++++ Supplied entries

Cholelithiasis
Homo sapiens, Enrichr library GeDiPNet 2023

Set type: genes associated with a disease
Resource: http://gedipnet.bicnirrh.res.in/

Genes (81):
ABCB11, ABCB4, ABCG8, ACVRL1, AIRE, ALDOA, ANK1, ARVCF, ASPG, BAZ1B, BAZ2B, BLVRA, BPGM, CA10, CLIP2, COMT, CYP27A1, DACH1, DELEC1, DMPK, ELN, ENG, EPB41, EPB42, FECH,
FRMD4A, GCGR, GDF2, GNA14, GNE, GP1BB, GPR35, GTF2I, GTF2IRD1, GUSBP11, GYPC, HBB, HIRA, HK1, HMCN1, JMJD1C, L3MBTL4, LIMK1, MIR3667HG, MIR646HG, MST1, MYO10, MYPN, PEX19, PFKM,
PKLR, RFC2, RREB1, SEC23B, SEC24C, SGCZ, SH2D4B, SLC4A1, SMAD4, SMPD1, SPTA1, SPTB, STX12, TANC1, TBL2, TBX1, TCF4, TMEM114, TNC, TPI1, UFD1, UGT1A10, UGT1A3, UGT1A4, UGT1A5,
UGT1A6, UGT1A7, UGT1A8, UGT1A9, UROS, ZNF28
response to amyloid-beta
Gallus gallus, Gene Ontology annotations

Any process that results in a change in state or activity of a cell or an organism (in terms of movement, secretion, enzyme production, gene expression, etc.) as a result of a amyloid-beta stimulus.

Identifier: GO:1904645
Synonyms: response to beta-amyloid
Parent terms: is a response to nitrogen compound; is a response to oxygen-containing compound
Child terms with annotated genes: cellular response to amyloid-beta (16)
Aspect: biological process
Evidence codes: IEA electronic annotation

Genes annotated directly: involved in, IEA (6):
- FYN (FYN proto-oncogene, Src family tyrosine kinase)
- CALCR (calcitonin receptor)
- RAMP3 (receptor activity modifying protein 3)
- MMP2 (matrix metallopeptidase 2)
- MMP9 (matrix metallopeptidase 9)
- CACNA1B (calcium voltage-gated channel subunit alpha1 B)

Further genes annotated to more specific terms (15):
PSEN1 TREM2 IGF1 TLR4 ABCC1 APP ITGA4 CACNA2D1 IGF1R A0A8V0YDX3 CD36 GRM5 EPHA4 NGFR LGMN
RGA1, AT5G02570, AT1G19600, AT3G02790, AT1G09460, EXPA14, VPS35C, AT1G15002, AT2G19780, AT4G06522, AT2G40233, RCK, NCS1, EARLI1, RAD50, FH6, PLA2-DELTA, CK1, PHR2, AT1G58248, NBP35, AT1G20570, AT1G48360, MPPalpha, CIPK9,
PAL3, AT2G36510, SUC1, MIR166a, AT2G17410, AT2G16860, AT1G42525, H2AXA, AT3G13275, VPS26A, AT5G17750, AT4G25020, TAF2, AT3G45160, AT1G04930, MKK9, AT3G41761, CHX24, ATR, AT3G08640, AT1G23074, AT1G53790, AT1G18280, AT3G07230, AT3G15140,
AT1G77830, AT4G05400, AT3G25430, AT4G10360, AT4G30020, AT1G32970, HCF136, UND, AT4G36210, LBD15, MSH2, AT2G33255, AT5G39630, AT4G28652, UBQ5, PRA1.B3, pBRP2, UTR5, ABCB24, SSP5, FUS5, AT3G43420, AT5G10900, AT1G17744, AT3G03456,
AT5G59670, AT2G34355, UGT85A7, MYBR1, AGL6, AT1G64430, FRS10, AT4G34280, ATL43, AT2G33815, ACA10, AT1G11070, PEX11C, AT2G40280, RP1, QUA1, AT4G23950, PAD1, AT5G24940, LAC16, AT3G15010, AT3G07120, GL2, GRP17, XTH20,
DFD, AT4G13505, AT4G19400, AT4G30740, AT3G52070, AT5G38386, SCRL21, RGL2, AT5G04080, SPPA, AT5G66052, AT1G23201, AT1G19900, NLA, AT3G57680, AT4G38640, AT1G35760, SUVH1, CYCA1;2, NCRK, RDUF1, AT3G03080, CYP716A1, AT4G00700, AT2G25169,
MYB59, IAA29, AT3G59160, AT3G53668, AT5G49530, TRFL5, AT1G27520, CKX2, AT2G28040, CMPG2, AT3G10760, GRP16, AT3G10350, AT4G24710, CNX7, TT2, AT5G23200, ACS6, AT4G32160, CAP1, AT2G44630, SNF7.1, LAS, AT2G34990, AT5G04347,
EXPA1, AT3G45390, LCR84, AT2G14860, AT5G04860, AT2G45630, PHT4;1, DUO3, LCR80, AT2G24255, NHL25, CHR5, UCNL, AT3G24080, AT3G27490, AT5G42220, IDH-VI, DIN9, AT1G67510, AT1G18310, AT1G78230, EXL4, AT2G16730, AT5G40545, AT5G05880,
AT1G77730, AT2G35470, AT5G25422, AT1G03220, AT2G03565, COR15A, AT5G54090, AT5G60520, AT3G03770, CYP84A4, AT3G07300, CAC1, AT3G05510, CLT1, ASPGA1, AT2G04510, AT1G80580, AT4G02655, VPS9A, AT1G04457, AT2G44340, ZIP9, AT3G27997, AT4G14990, CDS2,
RMI1, AT5G61350, AT4G09530, AT3G62590, AT1G76940, AT2G28400, LAF3, AT3G47610, ERF8, PRA1.B4, ARGOS, HDS, ATL5, PRXR1, HIPP21, UGT78D1, AGT2, AT1G30440, SHI, NHL12, AT2G23200, AT1G65342, AT3G44630, AT3G06780, AT1G18720,
AT1G22600, AT4G24780, DEAR3, RALFL25, AT5G50780, AT5G04020, AT3G17090, MYB3, AT5G51770, AT5G26080, NTRC, CRR22, AIR3, NFD5, MIF3, AT1G68380, AT3G24690, AT5G59732, LBD14, SNZ, AT1G21540, AT4G23820, AT5G46070, PSBX, emb1967,
AT2G16200, NPH4, HEN2, ATSAC1, MLO2, AT1G31710, AT1G27060, CYP702A8, AT2G17740, NAC050, CYCA2;3, AT3G20541, AT3G46875, EYA, AT2G05220, MMZ3, AT1G01310, AT4G16935, AT4G10030, AT3G10845, PGAZAT, AT3G23530, AT3G61020, RD19, FRUCT5,
ACS4, AT1G16290, PAA1, ATI2, AT5G35180, MEI1, AT5G57830, AT5G06165, TSM1, AT5G41835, AT1G50130, AT4G30500, AT3G27555, AAE7, PYL10, SEH, AT5G65320, EXPA13, UMAMIT30, AT4G05040, LHB1B1, DAD1, AT2G27775, AT5G65900, AT4G13690,
AT2G21340, AT3G46570, AT1G26160, AT5G07620, AT4G13760, FBH4, MPK6, AT5G03285, CCD1, AT3G14520, AT2G26450, AT1G62981, NUDT20, AT3G17120, BGAL11, AT5G39410, AT5G38096, GLY2, AT1G28140, AT2G29000, ECB2, AT2G17630, AT1G31163, CAX3, AT2G34040,
AT3G20300, AT5G44080, ETO1, AT5G63830, MAPKKK7, ATB2, AT1G14560, AT1G80440, PG1, PPa3, AT2G35540, AT2G11891, AT4G33930, AT3G06410, tny, AT1G24310, AT2G12083, RABH1d, TOR, AT3G27600, AT1G10580, NdhT, GC5, AT3G47910, EGL3,
AT3G15520, AT4G02090, HOL3, UBP16, AT3G07670, NAT12, AT1G20530, AT1G60370, AT5G15430, PLDALPHA3, GS1, AT3G43750, DI21, AT1G05150, IDL5, BSK8, AT1G61330, AT5G24500, AT1G62530, TTN8, AT3G58260, AT3G17580, AT3G07215, MAPKKK5, AT1G61667,
AT5G47390, AT2G47010, LBD4, AT5G57130, PNG1, AT2G24945, AT4G25890, RSH2, AT4G32970, AT3G19615, REV, AT1G75370, CRF8, AT4G07408, ROPGEF1, DGK5, AT1G68360, IQD27, AT5G40470, STR16, AT4G38010, AT5G21222, ASY3, AT5G61680, AT3G57100,
RBOHB, DWF4, NUDX26, NUP1, AT3G27090, DRP5A, AT4G00560, CAB3, iqd33, AT3G50650, RALFL6, AT1G51980, MS3, AT5G03810, AT3G06770, AT4G09930, PANK2, AT5G52410, AT3G18300, ABCC6, GPAT5, AT5G03010, AT5G50270, AT1G03070, CRK38,
AT5G43822, AK-HSDH II, STP2, PUP6, MYC2, PAM68, RR2, AT1G30130, AT3G52390, XTH21, AT5G53010, AT5G25475, AT1G73340, AT2G05160, OMT1, AT1G30730, AT5G40630, ABCC14, MGT9, FAF2, IAA13, AT1G72250, SCRL13, MYC3, ATRX,
AT2G01330, AT2G44130, PUM19, AT2G30380, PID, NHX2, AT1G61830, AT2G28690, ALB1, HPY2, AT1G15415, AT5G51610, FH3, RIBA3, GA2OX2, AT3G28420, AT3G32040, EXPA4, AT1G07850, SWN, BSK9, AT1G78640, P1R1, GulLO5, AT2G31730,
PMT6, AT2G19910, ANAC087, ENODL4, PSF2, AT1G17680, AT5G46990, TBL45, AT1G23170, AT1G28307, CYP706A7, ACS7, PLP1, GolS4, JAR1, SLAH3, AT3G61980, AT5G59170, TAF11b, PRE1, MBD4, AT2G21430, AT1G80980, AT4G12050, AT1G10390,
AT5G15670, AT1G77500, HXK3, AT2G47390, AT4G19645, AT1G04645, AT1G24040, AT5G64230, AT5G42620, AT5G65000, BAG2, AT2G32380, NIC3, AT59, SDH6, TPX2, AT4G02610, AT4G16748, AT1G29357, ARABIDILLO-1, AT5G59100, AT5G15040, GA20OX1, DEG10, FPS2,
AT5G33310, RPN5B, AT5G66420, AT1G73390, AT3G22560, ELF5A-1, AT2G34670, AT3G55160, CRF5, CHX21, AT1G28447, AT5G58610, PIN1, AT3G57200, emb2410, AT3G16120, AT5G04810, AT1G63980, AT5G37210, AT2G46380, NADK2, PAO1, AT4G09450, AT2G24650, TK1b,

++++++++

• **Task objective**: After locating the line with "Homo sapiens, Enrichr library GeDiPNet 2023" above, return that line and every later line through the one with "PSEN1 TREM2 IGF1", word for word and with nothing else.

• **Task result**:
Homo sapiens, Enrichr library GeDiPNet 2023

Set type: genes associated with a disease
Resource: http://gedipnet.bicnirrh.res.in/

Genes (81):
ABCB11, ABCB4, ABCG8, ACVRL1, AIRE, ALDOA, ANK1, ARVCF, ASPG, BAZ1B, BAZ2B, BLVRA, BPGM, CA10, CLIP2, COMT, CYP27A1, DACH1, DELEC1, DMPK, ELN, ENG, EPB41, EPB42, FECH,
FRMD4A, GCGR, GDF2, GNA14, GNE, GP1BB, GPR35, GTF2I, GTF2IRD1, GUSBP11, GYPC, HBB, HIRA, HK1, HMCN1, JMJD1C, L3MBTL4, LIMK1, MIR3667HG, MIR646HG, MST1, MYO10, MYPN, PEX19, PFKM,
PKLR, RFC2, RREB1, SEC23B, SEC24C, SGCZ, SH2D4B, SLC4A1, SMAD4, SMPD1, SPTA1, SPTB, STX12, TANC1, TBL2, TBX1, TCF4, TMEM114, TNC, TPI1, UFD1, UGT1A10, UGT1A3, UGT1A4, UGT1A5,
UGT1A6, UGT1A7, UGT1A8, UGT1A9, UROS, ZNF28
response to amyloid-beta
Gallus gallus, Gene Ontology annotations

Any process that results in a change in state or activity of a cell or an organism (in terms of movement, secretion, enzyme production, gene expression, etc.) as a result of a amyloid-beta stimulus.

Identifier: GO:1904645
Synonyms: response to beta-amyloid
Parent terms: is a response to nitrogen compound; is a response to oxygen-containing compound
Child terms with annotated genes: cellular response to amyloid-beta (16)
Aspect: biological process
Evidence codes: IEA electronic annotation

Genes annotated directly: involved in, IEA (6):
- FYN (FYN proto-oncogene, Src family tyrosine kinase)
- CALCR (calcitonin receptor)
- RAMP3 (receptor activity modifying protein 3)
- MMP2 (matrix metallopeptidase 2)
- MMP9 (matrix metallopeptidase 9)
- CACNA1B (calcium voltage-gated channel subunit alpha1 B)

Further genes annotated to more specific terms (15):
PSEN1 TREM2 IGF1 TLR4 ABCC1 APP ITGA4 CACNA2D1 IGF1R A0A8V0YDX3 CD36 GRM5 EPHA4 NGFR LGMN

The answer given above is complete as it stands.